First he got a tattoo and was “missing in action” for 6 hours. Then he decided to jump on a sailboat going all the way to Tahiti! Spencer made a few impulsive (but good) decisions, in his last 24 hours with us.
It was time to go. Aldebaran was not sailing to the northern Marquesan Islands – yet – where Spencer’s return flight awaited him. The haul-out was scheduled for the end of the month, in Hiva Oa, the capital of the southern Marquesan islands. Spencer looked at his three gigantic duffel bags full of gear and souvenirs, which would cost a fortune on inter-island flights, and decided that sailing to Tahiti sounded like a darn good idea.
The new boat’s name was Dancia, a 39 foot Jeanneau captained by a solo Aussie sailor. The fellow was also giving a ride to a girl from Easter Island, who had hitched her way on another sailboat to Marquesas. The three of them would now be crew mates for the next 800 miles going west across the Tuamotos archipelago, all the way to Papeete.
Spencer had just finished sailing 4200 miles with us on Aldebaran over three months. Starting in Galapagos where he flew in to meet us, we sailed three weeks to Pitcairn, then Gambier, and ended in Marquesas – fulfilling many dreams together.
Spencer is a sailing instructor. After the first 1000 continuous miles of our Pacific crossing, he became eligible for an even higher level in his career: blue water sailing instruction. The Pirate King himself appeared and proclaimed him “Master Mariner Macrae” after the appropriate ceremonies were conducted.
“M-cubed”, as we affectionately call him, lived up to his title. Aldebaran’s reefing system was, frankly, a joke before this.

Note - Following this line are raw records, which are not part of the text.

- Reduced thioredoxin + UDP → dUDP + H2O + Oxidized thioredoxin in the cytosol. Ribonucleoside-Diphosphate Reductase (UDP) (EC 1.17.4.1), encoded by A1Y3_RS08990 or (A1Y3_RS06470 and A1Y3_RS06465 and A1Y3_RS06475) or A1Y3_RS08995.
- ATP + Reduced thioredoxin → dATP + H2O + Oxidized thioredoxin in the cytosol. ribonucleoside-triphosphate reductase (ATP) (EC 1.17.4.2), encoded by A1Y3_RS22125.
- GTP + Reduced thioredoxin → dGTP + H2O + Oxidized thioredoxin in the cytosol. ribonucleoside-triphosphate reductase (GTP) (EC 1.17.4.2), encoded by A1Y3_RS22125.
- ATP + H+ + sulfate → 5-adenylyl sulfate(2-) + Diphosphate in the cytosol. Sulfate Adenylyltransferase (EC 2.7.7.4), encoded by 1182708.3.3943_9.peg or 1182708.3.3944_10.peg.
- 5-adenylyl sulfate(2-) + ATP → ADP + H+ + Phosphoadenosine phosphosulfate in the cytosol. Adenylyl-Sulfate Kinase (EC 2.7.1.25), encoded by 1182708.3.3942.peg.
- ATP + Thymidine → ADP + dTMP + H+ in the cytosol. Thymidine Kinase (ATP:Thymidine) (EC 2.7.1.145, 2.7.1.21), encoded by (WP_000068076.1 or A1Y3_RS13950) or WP_001173673.1.
- ATP + UMP ⇌ ADP + UDP in the cytosol. UMP Kinase (EC 2.7.4.14, 2.7.4.22, 2.7.4.4), encoded by (A1Y3_RS18675 or WP_001220233.1) or (A1Y3_RS01115 or A1Y3_RS22820 or WP_001295237.1).
- Cytidine + ITP(3-) → CMP + H+ + IDP(3-) in the cytosol. ITPcytidine 5-phosphotransferase (EC 2.7.4.14), encoded by (WP_000125016.1 or A1Y3_RS16030) or (WP_000808352.1 or A1Y3_RS05845).
- ATP + IDP(3-) ⇌ ADP + ITP(3-) in the cytosol. Nucleoside-Diphosphate Kinase (ATP:IDP) (EC 2.7.4.6), encoded by A1Y3_RS07430 or WP_000963837.1.

Genes: A1Y3_RS22225, A1Y3_RS00965, WP_001065715.1, 1182708.3.1313_17.peg, A1Y3_RS18675, WP_001220233.1, A1Y3_RS04175, WP_000281696.1, A1Y3_RS00280, WP_001269513.1, A1Y3_RS20660, A1Y3_RS04255, WP_000917117.1, 1182708.3.3942.peg, 1182708.3.501.peg, WP_001060231.1, A1Y3_RS10450, A1Y3_RS20915, A1Y3_RS22220, A1Y3_RS04265, A1Y3_RS05950, WP_000207680.1, A1Y3_RS03585, A1Y3_RS09810, WP_001295424.1, A1Y3_RS05845, WP_000808352.1, WP_000125016.1, A1Y3_RS16030, WP_000567490.1, A1Y3_RS12205, A1Y3_RS09815, WP_001234777.1, WP_001295237.1, A1Y3_RS22820, A1Y3_RS01115, A1Y3_RS15185, WP_001257002.1, WP_000068076.1, A1Y3_RS13950, WP_001173673.1, A1Y3_RS21260, WP_000224877.1, 1182708.3.894.peg, 1182708.3.3652_17.peg, A1Y3_RS21010, A1Y3_RS09350, A1Y3_RS18660, A1Y3_RS00420, WP_001309088.1, A1Y3_RS19605, A1Y3_RS05480, A1Y3_RS05475, A1Y3_RS05470, 1182708.3.3651_19.peg, A1Y3_RS07430, WP_000963837.1, 1182708.3.3667_16.peg, A1Y3_RS18645, A1Y3_RS23595, WP_000057068.1, A1Y3_RS01105, A1Y3_RS05940, A1Y3_RS08990, A1Y3_RS06470, A1Y3_RS06465, A1Y3_RS06475, A1Y3_RS08995, A1Y3_RS22125, 1182708.3.3943_9.peg, 1182708.3.3944_10.peg, 1182708.3.4025_20.peg, A1Y3_RS09990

Spencer spent several hours on deck while underway in our passage contemplating the running rigging; he made a system that we can now reliably and safely reduce the mainsail. This was a massive improvement in the boat’s operation.
Spence was a fantastic crew mate and we will miss his energy. He became giddy with excitement when asked to teach knot tying skills. He also shimmied in a happy dance during the few times Sabrina served flan for dessert. Even though the heat sometimes took its toll on Spence, he was a good sport and blasted Travis Tritt’s song “It’s a Good Day to be Alive” almost every morning on our stereo. Talk about a morale booster!
Fair winds Spence — we’ll see you again down the road! We are stoked you completed your journey to the South Seas with a sail to Tahiti… we can’t wait to hear all about it.